Exercise details: Read through the listing below and copy each line in which the word "regulated" occurs.

Dataset content:
Gene set: Sulpiride-1000 mg/kg in CMC-Rat-Heart-1d
Species: Rattus norvegicus
Database: Enrichr library DrugMatrix
Set type: genes differentially expressed in rat or human cells and tissues after a compound
Resource: https://ntp.niehs.nih.gov/drugmatrix/

Up-regulated or higher (314):
Aadat, Abcb6, Abra, Acadm, Acads, Acadvl, Acat1, Acta2, Actl6a, Acy1, Adamts1, Adamts9, Adamtsl4, Akr1b1, Akr7a3, Alas1, Alox15, Alpk3, Ankrd9, Anxa2, Ap2m1, Aph1a, Apoe, Apoo, Aqp7,
Araf, Arap1, Arf5, Arhgap21, Arid2, Armc10, Armcx3, Atf3, Atp1b1, Atp5mc1, Atp5mc2, Atp5po, Bag3, Baz1b, Bhlhe41, Bola1, Bola3, Brd2, Bsg, Btg2, C1h11orf58, C20h6orf136, Casq1, Cavin2, Cc2d1b,
Ccl2, Ccng1, Cd74, Cdv3l1, Cfl1, Chchd3, Cisd3, Clic2, Clpp, Clybl, Coa5, Cops4, Coq10a, Coq7, Cox10, Cox14, Cox6a2, Cox7b, Cox8b, Crem, Cryab, Csrp3, Ctbs, Ctsd, Cuta,
Cyb5b, Cyp4b1, Dcxr, Decr1, Dennd4b, Dio1, Dnajc15, Dnlz, Dus1l, Dusp11, Ehd4, Eif4a1, Eif4e2, Eif4ebp1, Eif5, Emc10, Emc3, Fabp4, Fahd2a, Fam111a, Fam76a, Fbxw5, Fez2, Fgf9, Fh,
Fkbp1a, Fmc1, Fth1, Fuom, Furin, Fxyd2, Gadd45a, Gbe1, Gclc, Gclm, Gnb1, Gpc1, Gpx3, Grpel1, Gstp1, Gstt3, Gtpbp2, Habp4, Hacd1, Hadh, Hadhb, Hao2, Herpud1, Higd1a, Hopx,
Hrc, Hspa8, Hspb6, Hspb8, Idh3g, Ifngr1, Isg20l1, Itga7, Itgb1bp2, Jade1, Jam2, Jtb, Jund, Kcnk2, Kcnt1, Khk, Klf9, Kmt2b, Kmt5c, Lamp1, Lamtor1, Ldhb, Lgals1, Lmcd1, LOC100125365,
LOC690768, Luc7l2, Macrod1, Mag, Map2k5, Med1, Mmp14, Mmrn2, Mrpl14, Mrpl17, Mrpl28, Mrpl42, Mrps25, Myadm, Mybpc3, Mylk3, Mypn, Naxe, Ndufa10l1, Ndufb10, Ndufb7, Ndufs7, Nedd4, Nedd8, Nfe2l1,
Nipsnap1, Nploc4, Nptxr, Npy, Nr3c2, Obscn, Odc1, Ola1, P4hb, Park7, Pcca, Pdk2, Pdk4, Pdlim1, Pdlim3, Penk, Per1, Pfdn1, Phlda3, Phldb1, Phospho1, Pik3ip1, Pitpnb, Pkp2, Plaat3,
Plec, Plpp7, Pmpca, Pola2, Ppp1ca, Ppp1cc, Ppp1r18, Ppp3ca, Ppp3r1, Prdx1, Prdx2, Prkar1a, Psmb10, Psmb3, Psmb7, Psmc2, Psmd11, Psmd12, Psmd6, Psme4, Ptp4a3, Pts, Rac1, Ramp2, Rangrf,
Rapgef5, Rd3l, Resf1, Rexo2, Rnf10, Rpl32, Rpl39, Rpl6, Rps17, Rps3a, Rps6, Rraga, RT1-Da, S100a1, Samm50, Sar1b, Scn1b, Scn4a, Sec31a, Selenow, Serf2, Sert1, Sertad1, Sh3bgr, Shank3,
Slc25a4, Slc2a4, Slc3a1, Slc48a1, Slc4a3, Sln, Smad5, Smim7, Smox, Sparc, Spop, Sptbn1, Srgn, Srsf11, Srsf5, Stard10, Stmn1, Tarbp2, Tceal9, Tcp1, Tff3, Tie1, Timp4, Tle5, Tln1,
Tm9sf2, Tmem127, Tmem134, Tmem14c, Tmem212, Tmem256, Tmem41a, Tmem50a, Tmlhe, Tnfrsf12a, Tnni3, Tob2, Tpt1, Trak1, Trex1, Trim35, Trim63, Tsc22d1, Tspan12, Tuba1b, Txnip, Tyrobp, Ubr4, Ucp2, Unc119,
Uqcc2, Use1, Usp2, Usp5, Vegfb, Vim, Vps25, Vps29, Wbp2, Wnk1, Xirp1, Ybx1, Ywhag, Zfp36l2

Down-regulated or lower (285):
Abhd8, Abi1, Abi3bp, Acot13, Acsl1, Acta1, Actr10, Alas2, Amfr, Anxa5, Arf4, Arfrp1, Arl8b, Asic3, Atad1, Atp5f1a, Atp5f1c, Atp5mc3, Atp5pb, Baat, Bckdk, Bmal1, Bmpr1a, Bpgm, Btbd1,
Btf3, Bzw2, C10h5orf15, C18h18orf32, C1qbp, Ca14, Calm2, Cav1, Cavin1, Cbx5, Ccn2, Ccn3, Ccnd2, Ccni, Cd36, Cd48, Cd63, Cdc42, Cdc5l, Cdkn1a, Churc1, Cidea, Cisd1, Ckm, Clp1,
Clpx, Cltc, Col4a1, Col4a5, Col5a1, Col5a3, Col6a1, Copb2, Cops9, Coq9, Cpt1b, Ctbp1, Ctdsp1, Cul3, Cxxc5, Cycs, Dcn, Ddx27, Ddx6, Dhrs7c, Dlc1, Dnaaf9, Dnaja2, Dnpep, Dock9,
Dram2, Dstn, Dyrk2, Echs1, Eef2, Egln1, Egln3, Eln, Emc2, Eps8, Ergic1, Esd, Fblim1, Fbln5, Fbxl3, Fbxo6, Fermt2, Fhl1, Fhl2, Fitm1, G0s2, Gdi2, Ghdc, Gja1, Gle1,
Glul, Gsta2, Guk1, Gyg1, Gypc, H2az2, Hacd2, Hdac1, Hibadh, Hk1, Hmga2, Hmgn3, Hprt1, Hsbp1, Hspa5, Hspe1, Htra3, Ibsp, Igfbp3, Igfbp5, Immt, Inpp5a, Ip6k1, Irx4, Jun,
Kank1, Katnbl1, Kcnj8, Kcnk3, Kdelr1, Kgd4, Kiaa1191, Klf4, Lamtor3, Larp4b, Ldaf1, Ldha, Ldhal1, Lman1, Lmod2, LOC690109, Loxl1, Lrpprc, Ltbp4, Ltn1, Lum, Marcks, Mcrip2, Mef2a, Mfn2,
Mgat3, Micos10, Miga2, Mims1, Mpc1, Mrfap1, Mrpl11, Mrpl3, Mrpl32, Mrpl41, Mrps16, Mrps5, Mrps7, Mtarc2, Myadml2, Myl3, Nap1l4, Napa, Ndufa3, Ndufa5, Ndufb5, Ndufb8, Nexn, Nnt, Nptn,
Pabir1, Pacc1, Palm2akap2, Pcbp1, Pde4dip, Pecr, Perp, Pfdn5, Pgam1, Pgap6, Pgk1, Pkig, Pklr, Pla2g5, Plaa, Plpp3, Pnrc1, Pole4, Popdc1, Popdc2, Postn, Ppfibp1, Ppif, Ppm1a, Ppp1cb,
Ppp1r3c, Prph, Prr13, Ptpn11, Qki, Rab11b, Rack1, Rad23b, Rbbp7, Rcan2, Rere, Retsat, RGD1561181, Rgs5, Rhot1, Rnase4, Rpl10, Rpl23, Rps10, Rps11, Rps19, Rps8, Rrad, Rtl8a, Scamp4,
Schip1, Scn7a, Sdhb, Sdhd, Selenop, Serpini2, Shmt2, Slain2, Slc38a2, Slc3a2, Slc66a2, Smpd1, Snrnp27, Snw1, Sod1, Sod2, Son, Sorbs1, Sparcl1, Stard7, Sub1, Sulf2, Sypl1, Tacr1, Tafazzin,
Tagln, Tagln2, Tfrc, Tgm2, Timm17a, Timm21, Timm23, Tjap1, Tln2, Tmed9, Tmem204, Tmpo, Tmt1a, Tns1, Trap1, Trappc13, Tsc22d4, Tsen34, Tspan3, Tubb4b, Ube2b, Ube2j2, Ugp2, Uqcrc2, Uqcrh,
Vdac2, Vdac3, Vegfa, Vps51, Vtn, Wsb2, Ybx3, Zbtb7a, Zfp142, Zfp36l1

Answer for the task:
Up-regulated or higher (314):
Down-regulated or lower (285):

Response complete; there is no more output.